Ada TPQ Fiktif di Jombang Terima Bantuan Covid-19

Reporter : Ratno Dwi Santo - klikjatim.com

Siswa sebuah TPQ yang tengah belajar. IST

KLIKJATIM.Com I Jombang –  Ketidakberesan penyaluran bantuan penanganan Covid-19 untuk TPQ di Jawa Timur semakin terbukti. Setelah di beberapa kota dirungkap adanya modus pengkondisian pembelanjaan alat prokes. Kini di Jombang muncul temuan adanya TPQ fiktif sebagai penerima bantuan. 

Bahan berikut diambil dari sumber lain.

EMBL GEMs Cellulomonas iranensis NBRC 101100 JCM 18110: genome-scale metabolic model of Cellulomonas iranensis NBRC 101100 JCM 18110
Built automatically with CarveMe from the RefSeq genome (Machado et al. 2018, PMID 30192979).

The model has 1318 reactions, 961 metabolites and 716 genes. Metabolites by compartment: cytosol 711, extracellular space 132, periplasm 118.
The model file names no subsystems; reactions are grouped by the subsystem or pathway that their identifiers have in BiGG, VMH, KEGG or MetaCyc.

Subsystems (reactions, genes):
- Exchange and demand reactions: 133, 0
- Cell Envelope Biosynthesis: 103, 32
- Cofactor and Prosthetic Group Biosynthesis: 99, 91
- Alternate Carbon Metabolism: 82, 73
- Nucleotide Salvage Pathway: 78, 54
- Transport, Inner Membrane: 76, 60
- Transport: 65, 77
- Glycerophospholipid metabolism: 54, 12
- Membrane Lipid Metabolism: 46, 8
- Transport, Outer Membrane Porin: 35, 2
- Transport, extracellular: 29, 24
- Inorganic Ion Transport and Metabolism: 29, 13
- Glycolysis / Gluconeogenesis: 22, 31
- Purine and Pyrimidine Biosynthesis: 21, 23
- Methionine Metabolism: 20, 16
- Arginine and proline metabolism: 19, 17
- Tyrosine, Tryptophan, and Phenylalanine Metabolism: 19, 23
- Oxidative Phosphorylation: 18, 28
- Murein Recycling: 17, 4
- Reactions with no subsystem: 16, 10
- Folate Metabolism: 16, 10
- Valine, leucine, and isoleucine metabolism: 15, 12
- Murein Biosynthesis: 13, 7
- Citric Acid Cycle: 13, 16
- Threonine and Lysine Metabolism: 13, 17
- Lysine metabolism: 11, 0
- Pyruvate metabolism: 11, 9
- Pentose phosphate pathway: 11, 16
- Cysteine Metabolism: 10, 12
- Histidine metabolism: 10, 11
- Glycine and Serine Metabolism: 10, 9
- Carbohydrates and related molecules: 8, 6
- 4 hydroxyphenylacetate catabolism: 7, 3
- PHAs Metabolism: 6, 1
- Aromatic Compounds Degradation, B Ketoadipate pathway: 6, 1
- Galactose metabolism: 6, 3
- Xylan Metabolism: 6, 5
- Glutamate metabolism: 6, 8
- Amino acids and related molecules: 5, 3
- Alanine and Aspartate Metabolism: 5, 9
- Polyprenyl Metabolism: 5, 2
- Glucan Metabolism: 5, 4
- Nitrogen metabolism: 5, 4
- Redox Metabolism: 4, 6
- Transport, Outer Membrane: 4, 1
- Pyrimidine metabolism: 4, 3
- Putative Transporters: 4, 3
- Anaplerotic Reactions: 4, 4
- Lipopolysaccharide Biosynthesis / Recycling: 4, 0
- Tyrosine metabolism: 3, 1
- Fatty Acid Degradation: 3, 2
- Vitamins and Cofactor Biosynthesis: 3, 3
- Nucleotide Metabolism: 3, 3
- TCA cycle: 3, 3
- Amino Acid Metabolism: 3, 5
- Aromatic Compound degradation: 3, 1
- Fatty acid activation: 3, 3
- Fatty Acid Metabolism: 3, 1
- Central Metabolism: 3, 8
- Glyoxylate and dicarboxylate metabolism: 3, 1
- Glycine, serine, alanine, and threonine metabolism: 3, 2
- Mannan Metabolism: 3, 1
- Sulfur metabolism: 3, 2
- Aromatic Acid Breakdown: 2, 3
- Glycerolipid metabolism: 2, 3
- Methylglyoxal Metabolism: 2, 3
- Glycine, serine and threonine metabolism: 2, 1
- Starch and sucrose metabolism: 2, 4
- Glycerolipid Synthesis: 2, 1
- Cellulose Metabolism: 2, 2
- Folate biosynthesis: 2, 1
- Riboflavin metabolism: 2, 2
- Glyoxylate Metabolism: 2, 1
- Channel-type facilitator: 2, 5
- Laminarine Metabolism: 2, 3
- Sugar Metabolism: 2, 2
- Membrane bioenergetics: 2, 1
- NAD Metabolism: 2, 1
- Biomass and maintenance functions: 2, 4
- Gluconeogenesis: 2, 2
- Respiration: 2, 2
- Cofactor Metabolism: 2, 1
- Benzoate degradation: 1, 1
- Pentose and glucuronate interconversions: 1, 1
- Aminosugars metabolism: 1, 1
- Propanoate metabolism: 1, 1
- IMP Biosynthesis: 1, 2
- 1 2 Propanediol Catabolism: 1, 1
- Ubiquinone Biosynthesis: 1, 1
- Other Amino Acid Metabolism: 1, 1
- UTP/CTP de novo Synthesis: 1, 1
- Fatty acid synthesis: 1, 0
- Photosynthesis: 1, 0
- One carbon pool by folate: 1, 1
- Butanoate metabolism: 1, 1
- Inositol phosphate metabolism: 1, 1
- Nicotinate and nicotinamide metabolism: 1, 1
- Purine metabolism: 1, 1
- Photorespiration/Glyoxylate Degredation: 1, 1
- CoA Biosynthesis: 1, 1
- ATP-driven transport: 1, 3
- Raffinose Metabolism: 1, 1
- Nucleotides: 1, 2
- Fructose and mannose metabolism: 1, 1
- Secondary transporters: 1, 0
- Glycogen and sucrose metabolism: 1, 0
- Oxidoreduction of electron transfer metabolites: 1, 1
- Lipopolysaccharide biosynthesis: 1, 1
- Cofactor and Prosthetic Group Metabolism: 1, 3
- Thiamine metabolism: 1, 0
- Tryptophan metabolism: 1, 3
- Aminosugar metabolism: 1, 1

Biomass reaction Biomass reaction: 0.000215957 10-Formyltetrahydrofolate + 0.497466 L-Alanine + 0.000215957 S-Adenosyl-L-methionine + 0.286451 L-Arginine + 0.233442 L-Asparagine + 0.233442 L-Aspartate + 52.4155 ATP + 0.00504062 Calcium + 0.00504062 Chloride + 0.000557809 Coenzyme A + 9.68419e-05 Co2+ + 0.129292 CTP + 0.000686609 Cu2+ + 0.0886878 L-Cysteine + 0.0253397 DATP + 0.0261638 DCTP + 0.0261638 DGTP + 0.0253397 DTTP + 0.000215957 Flavin adenine dinucleotide oxidized + 0.00650293 Fe2+ + 0.00756142 Fe3+ + 0.254849 L-Glutamine + 0.254849 L-Glutamate + 0.59329 Glycine + 0.208303 GTP + 47.0666 H2O + 0.0917461 L-Histidine + 0.281354 L-Isoleucine + 0.189029 Potassium + 0.436303 L-Leucine + 0.332324 L-Lysine + 0.148832 L-Methionine + 0.00840103 Magnesium + 0.000215957 5,10-Methylenetetrahydrofolate + 0.000669178 Mn2+ + 9.68419e-05 Menaquinol 8 + 0.00177318 Nicotinamide adenine dinucleotide + 0.000432883 Nicotinamide adenine dinucleotide phosphate + 0.179414 L-Phenylalanine + 0.214074 L-Proline + 0.000215957 Pyridoxal 5'-phosphate + 0.000215957 Riboflavin + 0.208977 L-Serine + 0.004201 Sulfate + 0.000215957 5,6,7,8-Tetrahydrofolate + 0.000215957 Thiamine diphosphate + 0.245675 L-Threonine + 0.0550478 L-Tryptophan + 0.133541 L-Tyrosine + 0.0968419 Undecaprenyl-diphospho-N-acetylmuramoyl-(N-acetylglucosamine)-L-ala-D-glu-meso-2,6-diaminopimeloyl-D-ala-D-ala + 0.139553 UTP + 0.409798 L-Valine + 0.000330231 Zinc => 52.2462 ADP + 52.2462 H+ + 52.242 Phosphate + 0.749462 Diphosphate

BACA JUGA :  Akhirnya Bayi Dua Tahun itu Menyusul Budenya ke Alam Baka

Dilansir dari kabarjombang ada TPQ yang telah non aktif namun mendapat bantuan.Berada di Desa Barongsawahan, Kecamatan Bandar Kedungmulyo, Kabupaten Jombang. Nama TPQ-nya, katanya, berinisilal AH dan berlokasi tak jauh dari kediamannya.

TPQ tersebut sudah lama tidak beraktivitas dan tidak ada santrinya. “Sudah lama tidak ada kegiatan mengaji di TPQ tersebut. Mungkin sudah hampir tiga tahunan. Lha ternyata masih dapat bantuan dana,” katanya sumber , Sabtu (22/11/2020).

Disinggung persyaratan administrasi untuk mendapatkan bantuan tersebut, ia mengatakan kurang tahu pasti apakah TPQ tersebut masih terdaftar dalam database Kemenag atau tidak. Hanya saja, ia pernah melihat, jika pernah anak-anak di lingkungannya diajak foto bersama.  “Anak-anak sini disuruh datang ke rumah pemilik TPQ, kemudian difoto. Mungkin itu untuk ngakalinya agar mendapatkan bantuan,” sambungnya.

Ia kembali mengatakan, foto tersebut digunakan untuk apa. Dia juga mengaku heran, masing-masing anak kemudian diberi uang sebesar Rp 5 ribu, setelah foto-foto.  Saya dan masyarakat yang tahu tentang itu ya gedek-gedek, kok bisa-bisanya cari untung dengan mengatasnamakan Al-Qur’an,” ungkapnya heran.

Dari informasi yang dia dapat, pemilik TPQ masih mempunyai sertifikat atau piagam tentang keberadaan TPQ tersebut, dan beranggapan berhak mendapatkan bantuan.   “Mereka beralasan masih berhak menerima bantuan karena masih ada piagam TPQ. Padahal kan TPQ tersebut sudah tidak ada kegiatan mengaji atau belajar mengajar,” terangnya.

Informasi terbaru, lanjut sumber, masyarakat akhir-akhir ini menolak jika anak-anaknya akan difoto lagi, karena sudah tahu maksud terselubung dari kegiatan foto anak-anak mereka. (hen)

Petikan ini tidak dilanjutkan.